Pertanto, come disposto dall’ordinanza di accoglimento, comprendente la condanna dell’amministrazione statale a porre in essere le attività propedeutiche per il possesso dello status di cittadino, veniva richiesta all’Ufficiale di Stato Civile del comune competente la trascrizione degli atti di nascita dei richiedenti nei registri di stato civile italiani.
L’adempimento di tale ordine veniva disatteso dall’Ufficiale di Stato Civile, il quale lamentava il fatto che la decisione non fosse corredata del proprio certificato di passaggio in giudicato e che non se ne potesse pertanto accertare la definitività.
Un accertamento, quello richiesto, che non poteva essere effettuato dal momento che la decisione, a seguito dell’instaurazione del gravame, non avrebbe potuto essere confermata, o riformata, per un lasso di tempo che di per sé risulta inquantificabile ma certamente non breve.
A seguito di predetto inadempimento, gli interessati promuovevano ricorso avverso la decisione dell’ufficiale ai sensi dell’art. 95 D.P.R. n. 396/2000 innanzi al Tribunale di Savona, il quale, come anticipato, stabiliva l’illegittimità della suddetta decisione con conseguente condanna dell’Ufficiale di Stato Civile a procedere con il facere ordinato dal Tribunale di Genova, indipendentemente dalla sua definitività.
Il rifiuto dell’Ufficiale di Stato Civile ad adempiere all’ordine giudiziale emesso dal Tribunale di Genova in attesa della definitività della decisione prima di poter procedere all’iter burocratico si basava sull’assunto secondo cui: “l’Ufficiale di Stato Civile non può seguire le indicazioni del Tribunale di Genova, ma deve seguire, invece, le istruzioni impartite dal Ministero dell’interno”.
L’approccio adottato dal Tribunale di Savona, invece, risulta di più semplice adesione in quanto basato sul dettato normativo sopracitato.
Si specifica, infatti, che non è stata posta alcuna norma a fondamento del rifiuto e non se ne ravvede una che stabilisca che le decisioni in questione non potessero essere eseguite senza la loro previa definitività.
I provvedimenti che accertano lo status di cittadino italiano iure sanguinis ed ordinano il conseguente facere amministrativo sono quindi provvisoriamente esecutive e costituiscono titolo per la trascrizione.
La decisione, quindi, chiarifica la distinzione tra sistema istituzionale e ordinamentale italiano, portando alla luce un dato che non può essere ignorato, ovvero che le indicazioni ministeriali, non possedendo valore normativo erga omnes, non possono contrastare un dato normativo opposto e a maggior ragione neanche un ordine giudiziario chiaramente in contrasto.
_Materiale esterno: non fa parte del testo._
One subsystem of KBase model GCF_000023785.1, a genome-scale metabolic model of Hirschia baltica ATCC 49814: 25 reactions and 24 genes.
The model file names no subsystems; reactions are grouped by the subsystem or pathway that their identifiers have in BiGG, VMH, KEGG or MetaCyc.

- H+ [extracellular space] + Fumarate [extracellular space] <-> H+ [cytosol] + Fumarate [cytosol]. Transport of dicarboxylates, extracellular (EC 2.A.56.-.-), encoded by (HBAL_RS14150 and HBAL_RS14040) or HBAL_RS00580.
- Succinate [extracellular space] + H+ [extracellular space] <-> Succinate [cytosol] + H+ [cytosol]. Transport of succinate, extracellular (EC 2.A.56.-.-), encoded by (HBAL_RS14150 and HBAL_RS14040) or HBAL_RS00580.
- H2O [cytosol] + ATP [cytosol] + Pb [cytosol] -> ADP [cytosol] + Phosphate [cytosol] + H+ [cytosol] + Pb [extracellular space]. Lead (Pb+2) ABC transporter, encoded by HBAL_RS03500 and HBAL_RS12110 and HBAL_RS03625 and HBAL_RS03585.
- Phosphoenolpyruvate [cytosol] + Salicin [extracellular space] <-> Pyruvate [cytosol] + Salicin-6P [cytosol]. salicin transport via PEP:Pyr PTS, encoded by HBAL_RS04060.
- NH3 [extracellular space] <-> NH3 [cytosol]. Ammonia transport via diffusion, encoded by HBAL_RS00090.
- 0.5 O2 [cytosol] + 2.5 H+ [cytosol] + Ubiquinol-8 [cytosol] -> H2O [cytosol] + 2.5 H+ [extracellular space] + Ubiquinone-8 [cytosol]. cytochrome oxidase bo3 (ubiquinol-8: 2.5 protons), encoded by HBAL_RS01505 or (HBAL_RS03750 and HBAL_RS03755).
- H2O [cytosol] + ATP [cytosol] + Vitamin B12r [extracellular space] -> ADP [cytosol] + Phosphate [cytosol] + H+ [cytosol] + Vitamin B12r [cytosol]. ATP phosphohydrolase (vitamin B12-importing) (EC 3.6.3.33), encoded by HBAL_RS10835 and HBAL_RS10840.
- Zn2+ [cytosol] + H+ [extracellular space] + K+ [extracellular space] <-> Zn2+ [extracellular space] + H+ [cytosol] + K+ [cytosol]. ZN2t4, encoded by HBAL_RS05530 and HBAL_RS03630.
- H+ [extracellular space] + D-Glucarate [extracellular space] <-> H+ [cytosol] + D-Glucarate [cytosol]. D-glucarate transport via proton symport, reversible (EC 2.A.3.1.-), encoded by HBAL_RS12625.
- Co2+ [cytosol] <-> Co2+ [extracellular space]. cobalt transport in/out via permease (no H+), encoded by HBAL_RS10155.
- H+ [extracellular space] + K+ [extracellular space] + Cd2+ [cytosol] <-> H+ [cytosol] + K+ [cytosol] + Cd2+ [extracellular space]. cadminum transport out via antiport, encoded by HBAL_RS05530 and HBAL_RS03630.
- Sulfate [extracellular space] + H+ [extracellular space] <-> Sulfate [cytosol] + H+ [cytosol]. sulfate transport in via proton symport (EC 2.A.53.-.-), encoded by HBAL_RS08810.
- 0.5 O2 [cytosol] + 6 H+ [cytosol] + 2 Cytochrome c2+ [cytosol] <-> H2O [cytosol] + 4 H+ [extracellular space] + 2 Cytochrome c3+ [cytosol]. cytochrome-c oxidase (H+/e- = 2) (EC 1.9.3.1), encoded by HBAL_RS05125 and HBAL_RS05130 and HBAL_RS05150.
- O2 [extracellular space] <-> O2 [cytosol]. O2 transport via diffusion, no gene assigned.
- H2O [cytosol] + ATP [cytosol] + Vitamin B12 [extracellular space] -> ADP [cytosol] + Phosphate [cytosol] + H+ [cytosol] + Vitamin B12 [cytosol]. Vitamin ABC transport, encoded by HBAL_RS10835 and HBAL_RS10840.
- H+ [extracellular space] + Choline [extracellular space] <-> H+ [cytosol] + Choline [cytosol]. choline transport via proton symport, encoded by HBAL_RS03650.
- H+ [extracellular space] + L-Malate [extracellular space] <-> H+ [cytosol] + L-Malate [cytosol]. Maltose permease MAL31 (EC 2.A.56.-.-), encoded by HBAL_RS00580.
- CO2 [extracellular space] <-> CO2 [cytosol]. CO2 transporter via diffusion, no gene assigned.
- Cl- [extracellular space] -> Cl- [cytosol]. chlorideion transport out via diffusion, no gene assigned.
- 4-Hydroxy-benzylalcohol [cytosol] -> 4-Hydroxy-benzylalcohol [extracellular space]. transport of 4-hydroxybenzyl alcohol [extraorganism-cytosol](passive), no gene assigned.
- 2 Phosphate [extracellular space] + D-glucose-6-phosphate [cytosol] -> 2 Phosphate [cytosol] + D-glucose-6-phosphate [extracellular space]. Glucose-6-phosphate transport via phosphate antiport, no gene assigned.
- H2O [cytosol] + ATP [cytosol] + Cu2+ [extracellular space] -> ADP [cytosol] + Phosphate [cytosol] + Cu2+ [cytosol] + H+ [cytosol]. Copper transport via ABC system, encoded by HBAL_RS12110 and HBAL_RS03625 and HBAL_RS08405 and HBAL_RS03500 and HBAL_RS03585.
- H2O [cytosol] + ATP [cytosol] + Cu2+ [cytosol] -> ADP [cytosol] + Phosphate [cytosol] + Cu2+ [extracellular space] + H+ [cytosol]. Copper-transporting ATPase (EC 3.6.3.-, 3.6.3.4, 3.A.3.-.-), encoded by HBAL_RS12110 and HBAL_RS03625 and HBAL_RS08405 and HBAL_RS03500 and HBAL_RS03585.
- H2O [cytosol] + ATP [cytosol] + Mg [extracellular space] -> ADP [cytosol] + Phosphate [cytosol] + H+ [cytosol] + Mg [cytosol]. Mg2+-importing ATPase (EC 3.6.3.2, 7.2.2.m), no gene assigned.
- Mg [cytosol] <-> Mg [extracellular space]. magnesium transport in/out via permease (no H+) (EC 1.A.35.-.-), encoded by HBAL_RS10155.

Genes: HBAL_RS14150, HBAL_RS14040, HBAL_RS00580, HBAL_RS03500, HBAL_RS12110, HBAL_RS03625, HBAL_RS03585, HBAL_RS04060, HBAL_RS08405, HBAL_RS00090, HBAL_RS01505, HBAL_RS03750, HBAL_RS03755, HBAL_RS10835, HBAL_RS10840, HBAL_RS05530, HBAL_RS03630, HBAL_RS12625, HBAL_RS10155, HBAL_RS08810, HBAL_RS05125, HBAL_RS05130, HBAL_RS05150, HBAL_RS03650

Subsystem: Transport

I richiedenti hanno quindi potuto esercitare il loro diritto legato allo status di cittadini italiani, senza dover attende l’esito di un giudizio di impugnazione il cui esito non è pronosticabile.
L’attesa, d’altronde, avrebbe rappresentato un ingiustificato pregiudizio in capo ai richiedenti, obbligati a dover attendere un futuro tutt’altro che certo.